# Cardiolipin Biosynthesis CL(i-12:0/19:0/19:0/25:0) (SMP0245443)

Organism: Homo sapiens
Category: Metabolite Pathway / Metabolic

## Description
Cardiolipin (CL) is an important component of the inner mitochondrial membrane where it constitutes about 20% of the total lipid composition. It is essential for the optimal function of numerous enzymes that are involved in mitochondrial energy metabolism (Wikipedia). Cardiolipin biosynthesis occurs mainly in the mitochondria, but there also exists an alternative synthesis route for CDP-diacylglycerol that takes place in the endoplasmic reticulum. This second route may supplement this pathway. All membrane-localized enzymes are coloured dark green in the image. First, dihydroxyacetone phosphate (or glycerone phosphate) from glycolysis is used by the cytosolic enzyme glycerol-3-phosphate dehydrogenase [NAD(+)] to synthesize sn-glycerol 3-phosphate. Second, the mitochondrial outer membrane enzyme glycerol-3-phosphate acyltransferase esterifies an acyl-group to the sn-1 position of sn-glycerol 3-phosphate to form 1-acyl-sn-glycerol 3-phosphate (lysophosphatidic acid or LPA). Third, the enzyme 1-acyl-sn-glycerol-3-phosphate acyltransferase converts LPA into phosphatidic acid (PA or 1,2-diacyl-sn-glycerol 3-phosphate) by esterifying an acyl-group to the sn-2 position of the glycerol backbone. PA is then transferred to the inner mitochondrial membrane to continue cardiolipin synthesis. Fourth, magnesium-dependent phosphatidate cytidylyltransferase catalyzes the conversion of PA into CDP-diacylglycerol. Fifth, CDP-diacylglycerol--glycerol-3-phosphate 3-phosphatidyltransferase synthesizes phosphatidylglycerophosphate (PGP). Sixth, phosphatidylglycerophosphatase and protein-tyrosine phosphatase dephosphorylates PGP to form phosphatidylglycerol (PG). Last, cardiolipin synthase catalyzes the synthesis of cardiolipin by transferring a phosphatidyl group from a second CDP-diacylglycerol to PG. It requires a divalent metal cation cofactor.

## Proteins
Glycerol-3-phosphate dehydrogenase [NAD(+)], cytoplasmic (GPD1, P21695); 1-Acyl-sn-glycerol-3-phosphate acyltransferase epsilon (AGPAT5, Q9NUQ2); Phosphatidate cytidylyltransferase 2 (CDS2, O95674); CDP-diacylglycerol--glycerol-3-phosphate 3-phosphatidyltransferase, mitochondrial (PGS1, Q32NB8); Phosphatidylglycerophosphatase and protein-tyrosine phosphatase 1 (PTPMT1, Q8WUK0); Cardiolipin synthase (CRLS1, Q9UJA2); Glycerol-3-phosphate acyltransferase

## Genes in the diagram
GPAM

## Metabolites
Coenzyme A; Cytidine monophosphate; Cytidine triphosphate; Dihydroxyacetone phosphate; Glycerol 3-phosphate; Hydrogen Ion; Isododecanoyl-CoA; LysoPA(i-12:0/0:0); NAD; NADH; Nonadecanoyl-CoA; PG(16:0/16:0); Phosphate; Pyrophosphate; Water

## Reactions among these elements
1. Dihydroxyacetone phosphate + NADH => Glycerol 3-phosphate + NAD; enzyme: Glycerol-3-phosphate dehydrogenase [NAD(+)], cytoplasmic (GPD1)
2. Isododecanoyl-CoA + Glycerol 3-phosphate => Coenzyme A + LysoPA(i-12:0/0:0); enzyme: Glycerol-3-phosphate acyltransferase (GPAM)

## References
PMID 16678169, PMID 21173190, PMID 22409430, PMID 18238778, PMID 16460752, PMID 24549054, PMID 7772607, PMID 14702039, PMID 17974005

+ + + + +

- [Action item]: In full and unchanged, repeat the data above.

- [Expected answer]:
# Cardiolipin Biosynthesis CL(i-12:0/19:0/19:0/25:0) (SMP0245443)

Organism: Homo sapiens
Category: Metabolite Pathway / Metabolic

## Description
Cardiolipin (CL) is an important component of the inner mitochondrial membrane where it constitutes about 20% of the total lipid composition. It is essential for the optimal function of numerous enzymes that are involved in mitochondrial energy metabolism (Wikipedia). Cardiolipin biosynthesis occurs mainly in the mitochondria, but there also exists an alternative synthesis route for CDP-diacylglycerol that takes place in the endoplasmic reticulum. This second route may supplement this pathway. All membrane-localized enzymes are coloured dark green in the image. First, dihydroxyacetone phosphate (or glycerone phosphate) from glycolysis is used by the cytosolic enzyme glycerol-3-phosphate dehydrogenase [NAD(+)] to synthesize sn-glycerol 3-phosphate. Second, the mitochondrial outer membrane enzyme glycerol-3-phosphate acyltransferase esterifies an acyl-group to the sn-1 position of sn-glycerol 3-phosphate to form 1-acyl-sn-glycerol 3-phosphate (lysophosphatidic acid or LPA). Third, the enzyme 1-acyl-sn-glycerol-3-phosphate acyltransferase converts LPA into phosphatidic acid (PA or 1,2-diacyl-sn-glycerol 3-phosphate) by esterifying an acyl-group to the sn-2 position of the glycerol backbone. PA is then transferred to the inner mitochondrial membrane to continue cardiolipin synthesis. Fourth, magnesium-dependent phosphatidate cytidylyltransferase catalyzes the conversion of PA into CDP-diacylglycerol. Fifth, CDP-diacylglycerol--glycerol-3-phosphate 3-phosphatidyltransferase synthesizes phosphatidylglycerophosphate (PGP). Sixth, phosphatidylglycerophosphatase and protein-tyrosine phosphatase dephosphorylates PGP to form phosphatidylglycerol (PG). Last, cardiolipin synthase catalyzes the synthesis of cardiolipin by transferring a phosphatidyl group from a second CDP-diacylglycerol to PG. It requires a divalent metal cation cofactor.

## Proteins
Glycerol-3-phosphate dehydrogenase [NAD(+)], cytoplasmic (GPD1, P21695); 1-Acyl-sn-glycerol-3-phosphate acyltransferase epsilon (AGPAT5, Q9NUQ2); Phosphatidate cytidylyltransferase 2 (CDS2, O95674); CDP-diacylglycerol--glycerol-3-phosphate 3-phosphatidyltransferase, mitochondrial (PGS1, Q32NB8); Phosphatidylglycerophosphatase and protein-tyrosine phosphatase 1 (PTPMT1, Q8WUK0); Cardiolipin synthase (CRLS1, Q9UJA2); Glycerol-3-phosphate acyltransferase

## Genes in the diagram
GPAM

## Metabolites
Coenzyme A; Cytidine monophosphate; Cytidine triphosphate; Dihydroxyacetone phosphate; Glycerol 3-phosphate; Hydrogen Ion; Isododecanoyl-CoA; LysoPA(i-12:0/0:0); NAD; NADH; Nonadecanoyl-CoA; PG(16:0/16:0); Phosphate; Pyrophosphate; Water

## Reactions among these elements
1. Dihydroxyacetone phosphate + NADH => Glycerol 3-phosphate + NAD; enzyme: Glycerol-3-phosphate dehydrogenase [NAD(+)], cytoplasmic (GPD1)
2. Isododecanoyl-CoA + Glycerol 3-phosphate => Coenzyme A + LysoPA(i-12:0/0:0); enzyme: Glycerol-3-phosphate acyltransferase (GPAM)

## References
PMID 16678169, PMID 21173190, PMID 22409430, PMID 18238778, PMID 16460752, PMID 24549054, PMID 7772607, PMID 14702039, PMID 17974005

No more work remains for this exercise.